Supplied material:
--

# Fatty acid metabolism - Arthrobacter alpinus R3.8
KEGG pathway aaq01212
Organism: Arthrobacter alpinus R3.8 (Prokaryotes > Bacteria > Actinomycetota > Arthrobacter)
Class: Pathway map

beta-Oxidation (module M00087, complete in this genome):
(1) Palmitoyl-CoA => trans-Hexadec-2-enoyl-CoA. Palmitoyl-CoA + FAD <=> trans-Hexadec-2-enoyl-CoA + FADH2 (R01279, EC 1.3.3.6, 1.3.8.7). Catalysed by acyl-CoA oxidase: AOC05_06810; acyl-CoA dehydrogenase: AOC05_11285, AOC05_17435.
(2) trans-Hexadec-2-enoyl-CoA <=> (S)-3-Hydroxyhexadecanoyl-CoA. (S)-3-Hydroxyhexadecanoyl-CoA <=> trans-Hexadec-2-enoyl-CoA + H2O (R04738, EC 4.2.1.17). Catalysed by 3-hydroxyacyl-CoA dehydrogenase / enoyl-CoA hydratase / 3-hydroxybutyryl-CoA epimerase: AOC05_11275.
(3) (S)-3-Hydroxyhexadecanoyl-CoA <=> 3-Oxopalmitoyl-CoA. (S)-3-Hydroxyhexadecanoyl-CoA + NAD+ <=> 3-Oxopalmitoyl-CoA + NADH + H+ (R04737, EC 1.1.1.35). Catalysed by 3-hydroxyacyl-CoA dehydrogenase: AOC05_15220; 3-hydroxyacyl-CoA dehydrogenase / enoyl-CoA hydratase / 3-hydroxybutyryl-CoA epimerase: AOC05_11275.
(4) 3-Oxopalmitoyl-CoA <=> Tetradecanoyl-CoA + Acetyl-CoA. Tetradecanoyl-CoA + Acetyl-CoA <=> CoA + 3-Oxopalmitoyl-CoA (R03991, EC 2.3.1.16). Catalysed by acetyl-CoA acyltransferase: AOC05_05355.
(5) Tetradecanoyl-CoA => trans-Tetradec-2-enoyl-CoA. Tetradecanoyl-CoA + FAD <=> trans-Tetradec-2-enoyl-CoA + FADH2 (R03990, EC 1.3.3.6, 1.3.8.7). Catalysed by acyl-CoA oxidase: AOC05_06810; acyl-CoA dehydrogenase: AOC05_11285, AOC05_17435.
(6) trans-Tetradec-2-enoyl-CoA <=> (S)-3-Hydroxytetradecanoyl-CoA. (S)-3-Hydroxytetradecanoyl-CoA <=> trans-Tetradec-2-enoyl-CoA + H2O (R04740, EC 4.2.1.17). Catalysed by 3-hydroxyacyl-CoA dehydrogenase / enoyl-CoA hydratase / 3-hydroxybutyryl-CoA epimerase: AOC05_11275.
(7) (S)-3-Hydroxytetradecanoyl-CoA <=> 3-Oxotetradecanoyl-CoA. (S)-3-Hydroxytetradecanoyl-CoA + NAD+ <=> 3-Oxotetradecanoyl-CoA + NADH (R04739, EC 1.1.1.35). Catalysed by 3-hydroxyacyl-CoA dehydrogenase: AOC05_15220; 3-hydroxyacyl-CoA dehydrogenase / enoyl-CoA hydratase / 3-hydroxybutyryl-CoA epimerase: AOC05_11275.
(8) 3-Oxotetradecanoyl-CoA <=> Lauroyl-CoA + Acetyl-CoA. Lauroyl-CoA + Acetyl-CoA <=> CoA + 3-Oxotetradecanoyl-CoA (R03858, EC 2.3.1.16). Catalysed by acetyl-CoA acyltransferase: AOC05_05355.
(9) Lauroyl-CoA => 2-trans-Dodecenoyl-CoA. Lauroyl-CoA + FAD <=> 2-trans-Dodecenoyl-CoA + FADH2 (R03857, EC 1.3.3.6, 1.3.8.7). Catalysed by acyl-CoA oxidase: AOC05_06810; acyl-CoA dehydrogenase: AOC05_11285, AOC05_17435.
(10) 2-trans-Dodecenoyl-CoA <=> (S)-3-Hydroxydodecanoyl-CoA. (S)-3-Hydroxydodecanoyl-CoA <=> 2-trans-Dodecenoyl-CoA + H2O (R04170, EC 4.2.1.17). Catalysed by 3-hydroxyacyl-CoA dehydrogenase / enoyl-CoA hydratase / 3-hydroxybutyryl-CoA epimerase: AOC05_11275.
(11) (S)-3-Hydroxydodecanoyl-CoA <=> 3-Oxododecanoyl-CoA. (S)-3-Hydroxydodecanoyl-CoA + NAD+ <=> 3-Oxododecanoyl-CoA + NADH + H+ (R04741, EC 1.1.1.35). Catalysed by 3-hydroxyacyl-CoA dehydrogenase: AOC05_15220; 3-hydroxyacyl-CoA dehydrogenase / enoyl-CoA hydratase / 3-hydroxybutyryl-CoA epimerase: AOC05_11275.
(12) 3-Oxododecanoyl-CoA <=> Decanoyl-CoA + Acetyl-CoA. Decanoyl-CoA + Acetyl-CoA <=> CoA + 3-Oxododecanoyl-CoA (R04742, EC 2.3.1.16). Catalysed by acetyl-CoA acyltransferase: AOC05_05355.
(13) Decanoyl-CoA => trans-Dec-2-enoyl-CoA. Decanoyl-CoA + FAD <=> trans-Dec-2-enoyl-CoA + FADH2 (R04754, EC 1.3.3.6, 1.3.8.7). Catalysed by acyl-CoA oxidase: AOC05_06810; acyl-CoA dehydrogenase: AOC05_11285, AOC05_17435.
(14) trans-Dec-2-enoyl-CoA <=> (S)-Hydroxydecanoyl-CoA. (S)-Hydroxydecanoyl-CoA <=> trans-Dec-2-enoyl-CoA + H2O (R04744, EC 4.2.1.17). Catalysed by 3-hydroxyacyl-CoA dehydrogenase / enoyl-CoA hydratase / 3-hydroxybutyryl-CoA epimerase: AOC05_11275.
(15) (S)-Hydroxydecanoyl-CoA <=> 3-Oxodecanoyl-CoA. (S)-Hydroxydecanoyl-CoA + NAD+ <=> 3-Oxodecanoyl-CoA + NADH + H+ (R04743, EC 1.1.1.35). Catalysed by 3-hydroxyacyl-CoA dehydrogenase: AOC05_15220.
(16) 3-Oxodecanoyl-CoA <=> Octanoyl-CoA + Acetyl-CoA. Octanoyl-CoA + Acetyl-CoA <=> CoA + 3-Oxodecanoyl-CoA (R03778, EC 2.3.1.16). Catalysed by acetyl-CoA acyltransferase: AOC05_05355.
(17) Octanoyl-CoA => trans-Oct-2-enoyl-CoA. Octanoyl-CoA + FAD <=> trans-Oct-2-enoyl-CoA + FADH2 (R03777, EC 1.3.3.6, 1.3.8.7). Catalysed by acyl-CoA oxidase: AOC05_06810; acyl-CoA dehydrogenase: AOC05_11285, AOC05_17435.
(18) trans-Oct-2-enoyl-CoA <=> (S)-3-Hydroxyoctanoyl-CoA. (S)-3-Hydroxyoctanoyl-CoA <=> trans-Oct-2-enoyl-CoA + H2O (R04746, EC 4.2.1.17). Catalysed by 3-hydroxyacyl-CoA dehydrogenase / enoyl-CoA hydratase / 3-hydroxybutyryl-CoA epimerase: AOC05_11275.
(19) (S)-3-Hydroxyoctanoyl-CoA <=> 3-Oxooctanoyl-CoA. (S)-3-Hydroxyoctanoyl-CoA + NAD+ <=> 3-Oxooctanoyl-CoA + NADH + H+ (R04745, EC 1.1.1.35). Catalysed by 3-hydroxyacyl-CoA dehydrogenase: AOC05_15220; 3-hydroxyacyl-CoA dehydrogenase / enoyl-CoA hydratase / 3-hydroxybutyryl-CoA epimerase: AOC05_11275.
(20) 3-Oxooctanoyl-CoA <=> Hexanoyl-CoA + Acetyl-CoA. Hexanoyl-CoA + Acetyl-CoA <=> CoA + 3-Oxooctanoyl-CoA (R04747, EC 2.3.1.16). Catalysed by acetyl-CoA acyltransferase: AOC05_05355.
(21) Hexanoyl-CoA => trans-Hex-2-enoyl-CoA. Hexanoyl-CoA + FAD <=> trans-Hex-2-enoyl-CoA + FADH2 (R04751, EC 1.3.3.6, 1.3.8.7). Catalysed by acyl-CoA oxidase: AOC05_06810; acyl-CoA dehydrogenase: AOC05_11285, AOC05_17435.
(22) trans-Hex-2-enoyl-CoA <=> (S)-Hydroxyhexanoyl-CoA. (S)-Hydroxyhexanoyl-CoA <=> trans-Hex-2-enoyl-CoA + H2O (R04749, EC 4.2.1.17). Catalysed by 3-hydroxyacyl-CoA dehydrogenase / enoyl-CoA hydratase / 3-hydroxybutyryl-CoA epimerase: AOC05_11275.
(23) (S)-Hydroxyhexanoyl-CoA <=> 3-Oxohexanoyl-CoA. (S)-Hydroxyhexanoyl-CoA + NAD+ <=> 3-Oxohexanoyl-CoA + NADH + H+ (R04748, EC 1.1.1.35). Catalysed by 3-hydroxyacyl-CoA dehydrogenase: AOC05_15220; 3-hydroxyacyl-CoA dehydrogenase / enoyl-CoA hydratase / 3-hydroxybutyryl-CoA epimerase: AOC05_11275.
(24) 3-Oxohexanoyl-CoA <=> Butanoyl-CoA + Acetyl-CoA. Acetyl-CoA + Butanoyl-CoA <=> CoA + 3-Oxohexanoyl-CoA (R01177, EC 2.3.1.16, 2.3.1.9). Catalysed by acetyl-CoA C-acetyltransferase: AOC05_01135, AOC05_01140, AOC05_06680, AOC05_06820, AOC05_11280, AOC05_12870; acetyl-CoA acyltransferase: AOC05_05355.
(25) Butanoyl-CoA <=> Crotonoyl-CoA. Butanoyl-CoA + FAD <=> FADH2 + Crotonoyl-CoA (R01175, EC 1.3.3.6, 1.3.8.7). Catalysed by acyl-CoA oxidase: AOC05_06810; acyl-CoA dehydrogenase: AOC05_11285, AOC05_17435.
(26) Crotonoyl-CoA <=> (S)-3-Hydroxybutanoyl-CoA. (S)-3-Hydroxybutanoyl-CoA <=> Crotonoyl-CoA + H2O (R03026, EC 4.2.1.17). Catalysed by 3-hydroxyacyl-CoA dehydrogenase / enoyl-CoA hydratase / 3-hydroxybutyryl-CoA epimerase: AOC05_11275.
(27) (S)-3-Hydroxybutanoyl-CoA <=> Acetoacetyl-CoA. (S)-3-Hydroxybutanoyl-CoA + NAD+ <=> Acetoacetyl-CoA + NADH + H+ (R01975, EC 1.1.1.35). Catalysed by 3-hydroxyacyl-CoA dehydrogenase: AOC05_15220; 3-hydroxyacyl-CoA dehydrogenase / enoyl-CoA hydratase / 3-hydroxybutyryl-CoA epimerase: AOC05_11275.
(28) Acetoacetyl-CoA <=> Acetyl-CoA. 2 Acetyl-CoA <=> CoA + Acetoacetyl-CoA (R00238, EC 2.3.1.16, 2.3.1.9). Catalysed by acetyl-CoA C-acetyltransferase: AOC05_01135, AOC05_01140, AOC05_06680, AOC05_06820, AOC05_11280, AOC05_12870; acetyl-CoA acyltransferase: AOC05_05355.

Fatty acid biosynthesis, initiation (module M00082, partly present):
(1) Acetyl-CoA => Malonyl-CoA. ATP + Acetyl-CoA + HCO3- <=> ADP + Orthophosphate + Malonyl-CoA (R00742, EC 6.4.1.2). Catalysed by acetyl-CoA/propionyl-CoA/long-chain acyl-CoA carboxylase, biotin carboxylase, biotin carboxyl carrier protein: AOC05_03020.
(2) Malonyl-CoA => Malonyl-[acyl-carrier protein]. Malonyl-CoA + Acyl-carrier protein <=> CoA + Malonyl-[acyl-carrier protein] (R01626, EC 2.3.1.39). Catalysed by [acyl-carrier-protein] S-malonyltransferase: AOC05_09185.
(3) From the substrate of step 1: Acetyl-CoA => Acetyl-[acyl-carrier protein]. Reaction R01624. No gene of this genome is placed on this step.
(4) Acetyl-[acyl-carrier protein] + Malonyl-[acyl-carrier protein] => Acetoacetyl-[acp]. Acetyl-[acyl-carrier protein] + Malonyl-[acyl-carrier protein] <=> Acetoacetyl-[acp] + CO2 + Acyl-carrier protein (R04355, EC 2.3.1.179). Catalysed by 3-oxoacyl-[acyl-carrier-protein] synthase II: AOC05_09200.
* Alternative to steps 3-4: Acetyl-CoA + Malonyl-[acyl-carrier protein] => Acetoacetyl-[acp]. Acetyl-CoA + Malonyl-[acyl-carrier protein] <=> Acetoacetyl-[acp] + CoA + CO2 (R10707, EC 2.3.1.180). Catalysed by 3-oxoacyl-[acyl-carrier-protein] synthase III: AOC05_09190.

--

Task description: Copy back the listing above exactly, but only from the line with "(1) Palmitoyl-CoA =>" through the line with "(2) trans-Hexadec-2-enoyl-CoA <=>", both ends included.

Task output:
(1) Palmitoyl-CoA => trans-Hexadec-2-enoyl-CoA. Palmitoyl-CoA + FAD <=> trans-Hexadec-2-enoyl-CoA + FADH2 (R01279, EC 1.3.3.6, 1.3.8.7). Catalysed by acyl-CoA oxidase: AOC05_06810; acyl-CoA dehydrogenase: AOC05_11285, AOC05_17435.
(2) trans-Hexadec-2-enoyl-CoA <=> (S)-3-Hydroxyhexadecanoyl-CoA. (S)-3-Hydroxyhexadecanoyl-CoA <=> trans-Hexadec-2-enoyl-CoA + H2O (R04738, EC 4.2.1.17). Catalysed by 3-hydroxyacyl-CoA dehydrogenase / enoyl-CoA hydratase / 3-hydroxybutyryl-CoA epimerase: AOC05_11275.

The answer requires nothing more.